As France’s state unemployment agency, Unédic is a natural and pure social player and at the centre of the country’s support plan to tackle the crisis. 

Unédic has increased its 2020 funding programme from €4bn to €13bn in response to the crisis. However, those numbers are still fluid, as the strain on French companies rises.

All Unédic’s future issuance as part of its updated funding programme will be labelled social bonds, aligned with ICMA’s Social Bond Principles.

More new entrants to the social bond market are expected over the coming months from the likes of NRW.Bank, the state development bank of North Rhine-Westphalia, and even possibly the European Stability Mechanism, which has said it is “analysing” the issuance of social bonds to fund its pandemic crisis package of credit lines to support euro area member states.

“The crisis has led to issuers bringing deals which meet the definition of what a social bond should be for, such as protecting jobs and supporting basic services,” says Tanguy Claquin, head of sustainable banking at Crédit Agricole CIB in London. 

“On the investor side, the social bond market is younger than the green bond market. There are not as many dedicated social bond funds as there are green bond funds. There are also no social bond indices.

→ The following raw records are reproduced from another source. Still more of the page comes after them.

  L-Tyrosine <=> 3-(4-Hydroxyphenyl)pyruvate. L-Tyrosine + 2-Oxoglutarate <=> 3-(4-Hydroxyphenyl)pyruvate + L-Glutamate (R00734, EC 2.6.1.1, 2.6.1.5). Catalysed by tyrosine aminotransferase: TAT; aspartate aminotransferase, cytoplasmic: GOT1L1, GOT1; aspartate aminotransferase, mitochondrial: GOT2.
  L-Tyrosine <=> Tyramine. L-Tyrosine <=> Tyramine + CO2 (R00736, EC 4.1.1.28). Catalysed by aromatic-L-amino-acid/L-tryptophan decarboxylase: DDC.
  Tyramine <=> Dopamine. Tyramine + Oxygen + NADH + H+ <=> Dopamine + NAD+ + H2O (R02383, EC 1.14.18.1). Catalysed by tyrosinase: TYR.
  L-Tyrosine <=> 3,4-Dihydroxy-L-phenylalanine. L-Tyrosine + Tetrahydrobiopterin + Oxygen <=> 3,4-Dihydroxy-L-phenylalanine + 4a-Hydroxytetrahydrobiopterin (R07212, EC 1.14.16.2). Catalysed by tyrosine 3-monooxygenase: TH (112663223).
  Coniferyl alcohol <=> Guaiacyl lignin (R02596, EC 1.11.1.7). Catalysed by peroxiredoxin 6: PRDX6.
  4-Coumaryl alcohol <=> p-Hydroxyphenyl lignin (R04007, EC 1.11.1.7). Catalysed by peroxiredoxin 6: PRDX6.
  Dimethylallyl diphosphate <=> tRNA containing 6-isopentenyladenosine. Dimethylallyl diphosphate + tRNA adenine <=> Diphosphate + tRNA containing 6-isopentenyladenosine (R01122, EC 2.5.1.75). Catalysed by tRNA dimethylallyltransferase: TRIT1 (112642319).
  Menaquinone <=> Menaquinol. Menaquinone + H+ + NADH <=> Menaquinol + NAD+ (R02964, EC 1.6.5.2). Catalysed by NAD(P)H dehydrogenase (quinone): NQO1 (112646559).
  Menaquinol <=> 2,3-Epoxymenaquinone. 2,3-Epoxymenaquinone + Gla protein + H2O <=> Menaquinol + Gla protein precursor + CO2 + Oxygen (R09991, EC 4.1.1.90). Catalysed by vitamin K-dependent gamma-carboxylase: GGCX (112664313).
  Menaquinone <=> 2,3-Epoxymenaquinone. 2,3-Epoxymenaquinone + Dithiothreitol <=> Menaquinone + Oxidized dithiothreitol + H2O (R09992, EC 1.17.4.4). Catalysed by vitamin-K-epoxide reductase (warfarin-sensitive): VKORC1 (112640131), VKORC1L1 (112646081).
  Phylloquinol <=> Phylloquinone. Phylloquinone + NADH + H+ <=> Phylloquinol + NAD+ (R03816, EC 1.6.5.2). Catalysed by NAD(P)H dehydrogenase (quinone): NQO1.
  Phylloquinone <=> Vitamin K1 epoxide. Phylloquinone + Oxidized dithiothreitol + H2O <=> Vitamin K1 epoxide + Dithiothreitol (R03511, EC 1.17.4.4). Catalysed by vitamin-K-epoxide reductase (warfarin-sensitive): VKORC1, VKORC1L1.
  Phylloquinol <=> Vitamin K1 epoxide. Gla protein + Vitamin K1 epoxide + H2O <=> Gla protein precursor + Phylloquinol + CO2 + Oxygen (R05144, EC 4.1.1.90). Catalysed by vitamin K-dependent gamma-carboxylase: GGCX.
  L-Histidine <=> Histamine. L-Histidine <=> Histamine + CO2 (R01167, EC 4.1.1.22). Catalysed by histidine decarboxylase: HDC (112675947).
  2-Oxoglutarate <=> Succinyl-CoA. 2-Oxoglutarate + CoA + NAD+ <=> Succinyl-CoA + CO2 + NADH + H+ (R08549, EC 1.2.1.105). Catalysed by 2-oxoglutarate dehydrogenase E1 component: OGDH (112650823), OGDHL (112671990); dihydrolipoyl dehydrogenase: DLD; 2-oxoglutarate dehydrogenase E2 component (dihydrolipoamide succinyltransferase): DLST (112656915).
  L-Glutamate <=> L-Glutamyl 5-phosphate. ATP + L-Glutamate <=> ADP + L-Glutamyl 5-phosphate (R00239, EC 2.7.2.11). Catalysed by delta-1-pyrroline-5-carboxylate synthetase: ALDH18A1 (112672106).
  L-Glutamate <=> N-Acetyl-L-glutamate. Acetyl-CoA + L-Glutamate <=> CoA + N-Acetyl-L-glutamate (R00259, EC 2.3.1.1). Catalysed by N-acetylglutamate synthase: NAGS (112655200).
  Uroporphyrinogen I <=> Coproporphyrinogen I. Uroporphyrinogen I <=> Coproporphyrinogen I + 4 CO2 (R04972, EC 4.1.1.37). Catalysed by uroporphyrinogen decarboxylase: UROD.
  Coproporphyrinogen III <=> Coproporphyrin III. Coproporphyrinogen III + 3 Oxygen <=> Coproporphyrin III + 3 Hydrogen peroxide (R04178, EC 1.3.3.15). Catalysed by protoporphyrinogen/coproporphyrinogen III oxidase: PPOX.
  Heme <=> Biliverdin. Heme + 3 [Reduced NADPH---hemoprotein reductase] + 3 Oxygen <=> Biliverdin + CO + Fe2+ + 3 [Oxidized NADPH---hemoprotein reductase] + 3 H2O (R00311, EC 1.14.14.18). Catalysed by heme oxygenase 1: HMOX1 (112668773); heme oxygenase 2: HMOX2 (112640428).
  Heme <=> Heme O. Heme + H2O + trans,trans-Farnesyl diphosphate <=> Heme O + Diphosphate (R07411, EC 2.5.1.141). Catalysed by heme o synthase: 112647325.
  Heme O <=> Heme A. Heme O + H2O + 2 Acceptor <=> Heme A + 2 Reduced acceptor (R07412, EC 1.17.99.9). Catalysed by heme a synthase: COX15 (112672182).
  3-Phospho-D-glycerate <=> 3-Phospho-D-glyceroyl phosphate. ATP + 3-Phospho-D-glycerate <=> ADP + 3-Phospho-D-glyceroyl phosphate (R01512, EC 2.7.2.3). Catalysed by phosphoglycerate kinase: PGK2 (112641717), PGK1 (112671888).
  3-Phospho-D-glycerate <=> 3-Phosphonooxypyruvate. 3-Phospho-D-glycerate + NAD+ <=> 3-Phosphonooxypyruvate + NADH + H+ (R01513, EC 1.1.1.95). Catalysed by D-3-phosphoglycerate dehydrogenase / 2-oxoglutarate reductase: 112664089, 112664099, 112664106.
  L-Serine <=> Pyruvate. L-Serine <=> Pyruvate + Ammonia (R00220, EC 4.3.1.17, 4.3.1.19). Catalysed by L-serine/L-threonine ammonia-lyase: SDS (112676596), SDSL (112676597).
  L-Serine <=> O-Phospho-L-serine. O-Phospho-L-serine + H2O <=> L-Serine + Orthophosphate (R00582, EC 3.1.3.3). Catalysed by phosphoserine phosphatase: PSPH (112646076).
  O-Phospho-L-serine <=> 3-Phosphonooxypyruvate. O-Phospho-L-serine + 2-Oxoglutarate <=> 3-Phosphonooxypyruvate + L-Glutamate (R04173, EC 2.6.1.52). Catalysed by phosphoserine aminotransferase: 112644681.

You need to have a number of social bonds before investment strategies are created and once you have investment strategies, this pushes issuers to do more and launch the market to a new level.”

Gourc at BNP Paribas agrees that the social bond market is ready for growth. “Before the crisis, a lot of investors were saying that they were increasing their social bond holdings but that they could not create dedicated funds until there was a decent volume of supply,” she says. “But now there is a bigger focus on the social bond market than we have ever seen before.”

“These types of instruments are having their day now, and the societal issues we are facing are what they were designed for,” says Simon Bond, director of responsible investment portfolio management at Columbia Threadneedle Investments in London.

“We now need to see this widened out beyond supranationals and agencies,” says Bond, who is calling for all issuers to consider social bonds, including banks, sovereigns and local authorities. 

Bond says the reason social bonds have been slower in their development than green bonds is the issue around measuring their impact.

“The environment is much easier to measure,” says Bond. “In the green bond market, we talk about carbon emissions. The social equivalent of that is more difficult to measure. But one consistent thing to look at with social bonds is the measurement of people. This might mean patients, students, tenants or customers.”

Another incentive for issuers to consider social bonds is the premium they offer over conventional bonds.

“We have seen social bonds, in particular those related to Covid-19, that have been met with unprecedented demand,” says Blandin. “When you have an order book which is so massively oversubscribed, that gives issuers pricing power.”

“But because we have gone through a period of such spread tightening over the past few weeks, due to the ECB being active in the secondary market, it is impossible to put a number on how may basis points an issuer can save. But I am absolutely convinced that there is a pricing advantage.”

“Investors want to be involved,” says Benjamin De Forton, an SSA DCM banker at BNP Paribas in London. “The sizes of the order books are massive, new issue premiums are small and they are performing in the secondary market. The Covid-19 crisis is touching everyone.”